Digital: Are we there yet? – Playback Spring 2017

In our online world, the finish line keeps moving and the industry needs to be a bit more ready, writes interim editor Megan Haynes.

pb_spring17_coverI’m going to let you in on a little secret: I’m obsessed with Riverdale, the Vancouver-shot soapy teen drama Netflix co created with the CW. The Twin Peaks-esque reinvention of the famous Archie comics is so over-the-top and campy, the dialogue is a bit stilted and, while I love some of the positive messaging it tries to sell, the deeper meaning can feel a bit forced. The actors are all ridiculously good looking (where are the pimples!) and the love triangles are turning into love squares and polygons. It’s Pretty Little Liars (which I also loved) and Gossip Girl rolled into one beautifully shot melodrama.

We may be in the “golden era” of television, but there’s nothing lustrous about Riverdale (other than its pretty shiny stars). It’s not going to change how we view content. It’s popcorn, for the brain. And I tune in each week for a treat.

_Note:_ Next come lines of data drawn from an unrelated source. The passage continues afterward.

Set: Vaccinia virus Ankara membrane protein, ass. with IV/IMV and core
Species: Homo sapiens
Database: Enrichr library Virus-Host PPI P-HIPSTer 2020
Set type: human proteins that interact, or are predicted to interact, with a virus or viral protein
Resource: http://phipster.org/

Genes (9):
- PTK2 (protein tyrosine kinase 2)
- PTK2B (protein tyrosine kinase 2 beta)
- SFN (stratifin)
- YWHAB (tyrosine 3-monooxygenase/tryptophan 5-monooxygenase activation protein beta)
- YWHAE (tyrosine 3-monooxygenase/tryptophan 5-monooxygenase activation protein epsilon)
- YWHAG (tyrosine 3-monooxygenase/tryptophan 5-monooxygenase activation protein gamma)
- YWHAH (tyrosine 3-monooxygenase/tryptophan 5-monooxygenase activation protein eta)
- YWHAQ (tyrosine 3-monooxygenase/tryptophan 5-monooxygenase activation protein theta)
- YWHAZ (tyrosine 3-monooxygenase/tryptophan 5-monooxygenase activation protein zeta)
GO term: glucose-6-phosphate 1-epimerase activity
Species: Escherichia coli K-12
Database: Gene Ontology annotations
Description: Catalysis of the reaction: alpha-D-glucose 6-phosphate = beta-D-glucose 6-phosphate.
Identifier: GO:0047938
Synonyms: glucose-6 phosphate 1-epimerase activity
Parent terms: is a racemase and epimerase activity, acting on carbohydrates and derivatives
Aspect: molecular function
Evidence codes: IBA biological aspect of ancestor; IEA electronic annotation; ISS sequence or structural similarity

Genes annotated directly (1):
- yeaD (putative aldose 1-epimerase YeaD): enables, IEA; ISS; IBA
# Mantle cell lymphoma

Organism: Homo sapiens
Source: Enrichr library Rare Diseases GeneRIF Gene Lists
Set type: genes associated with a disease
Resource: https://www.ncbi.nlm.nih.gov/gene/about-generif

Genes (287):
ABCB1, ABCG2, ADAM10, AICDA, AKAP13, AKT1, ALOX5, APTX, AR, ARHGAP24, ARHGAP29, ATM, ATR, AURKA, AURKB, BACH2, BAK1, BAX, BCL10, BCL2, BCL2L1, BCL2L11, BCL2L2, BCL3, BCL6,
BIK, BIRC2, BIRC3, BIRC5, BMI1, BMP7, BRCA1, BRCA2, BRINP1, BTK, BTLA, CALB2, CARD11, CASP3, CCDC50, CCL19, CCND1, CCND2, CCND3, CCNK, CCR6, CD160, CD19, CD1D, CD200,
CD22, CD27, CD274, CD276, CD38, CD44, CD5, CD52, CD74, CD79A, CD79B, CD83, CD99, CDC42BPA, CDK2, CDK4, CDK6, CDKN1A, CDKN1B, CDKN2A, CDKN2B, CEBPA, CHEK1, CHEK2, CHUK,
CKS1B, CLLU1, CLPTM1L, CLU, CNR1, CSNK2A1, CSNK2A2, CSNK2B, CT45A1, CTNNB1, CX3CR1, CXCL12, CXCL13, CXCR4, CXCR5, DBN1, DLEU1, DLEU2, E2F1, EZH1, EZH2, FADD, FBXO25, FCER2, FCGR2A,
FCGR3A, FCRL4, FMOD, FOXO1, FOXO3, G6PD, GLI1, GPER1, GSK3B, GSTP1, H2AX, HAX1, HDAC3, HDAC6, HIF1A, HILPDA, IGF1R, IGF2BP3, IGH, IGL, IKBKB, IL10, IL12A, IL12B, IL12RB2,
IL18, IL21, IL3RA, IL4, IL6, IRF8, ITGA2B, ITGAE, ITGAX, ITGB1, ITGB3, JAM3, KDM1A, KDM5B, KIT, KLF9, KLHL6, LCK, LEF1, LMO2, LTA, LYN, MALAT1, MALT1, MAP3K14,
MAP3K7, MCL1, MDM2, MDM4, MEF2B, MIR129-2, MIR155, MIR15A, MIR15B, MIR16-1, MIR16-2, MIR17, MIR17HG, MIR181A2, MIR18B, MIR20A, MIR223, MIR26A1, MIR29A, MIR548M, MKI67, MLH1, MME, MNDA, MS4A1,
MS4A4A, MSH2, MTAP, MTOR, MYC, MYCN, MYD88, NFATC2, NFKB1, NFKBIE, NME1, NOD2, NOS2, NOTCH1, NOTCH2, NR4A1, NUCLEOLIN, OTX1, PAG1, PARP1, PAX5, PBK, PDCD1LG2, PDE7B, PDGFA,
PDZK1IP1, PER2, PIK3CA, PIK3CB, PIK3CD, PIK3CG, PIM1, PLSCR1, PMAIP1, PMS1, POLM, PRAME, PRDM1, PRELP, PRKAB1, PRKCB, PRKCD, PRMT5, PTEN, PTGS2, PTK2, PTPN6, PTPRC, PTPRJ, RAC1,
RAF1, RASGRP1, RASSF1, RB1, RELA, RGS13, ROBO1, ROCK1, ROR1, ROR2, RRM2, S1PR1, SERPINA9, SETMAR, SHH, SIRT1, SIRT3, SKP2, SLC29A1, SOCS1, SOCS3, SOX11, SOX12, SOX4, SPN,
STAT3, SUZ12, SYK, TCL1A, TERT, TFDP1, TGM2, TLR4, TLR5, TNF, TNFAIP2, TNFAIP3, TNFRSF10A, TNFRSF10B, TNFRSF13B, TNFRSF13C, TNFRSF14, TNFRSF9, TNFSF10, TNFSF13B, TNFSF9, TOP2A, TP53, TTK, TUBB3,
UBR5, USP2, USP24, USP9X, VEGFA, WEE1, WNT10A, WNT3, WT1, XIAP, XPO1, ZAP70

Let that percolate for a minute: I don’t have cable, and appointment viewing isn’t something I do anymore. But I tune in each Friday to watch the new episode. I did the same on shomi (RIP!) for its day-and-date airing of iZombie. (While Netflix doesn’t release its audience numbers, before its demise an executive from shomi told me that its day-and-date content was among its most consumed series. People, she said, are addicted and tune in each week to catch what happens next – much like they did for linear.)

The business has changed, but what’s old is new again. It’s been nearly two decades since Napster came onto the scene and upended the music model. That piracy bled slowly into the film and TV space and broadcasters and producers have scrambled to catch up ever since.

But surely 20 years in we should be able to say “digital – we’ve got it all figured out.”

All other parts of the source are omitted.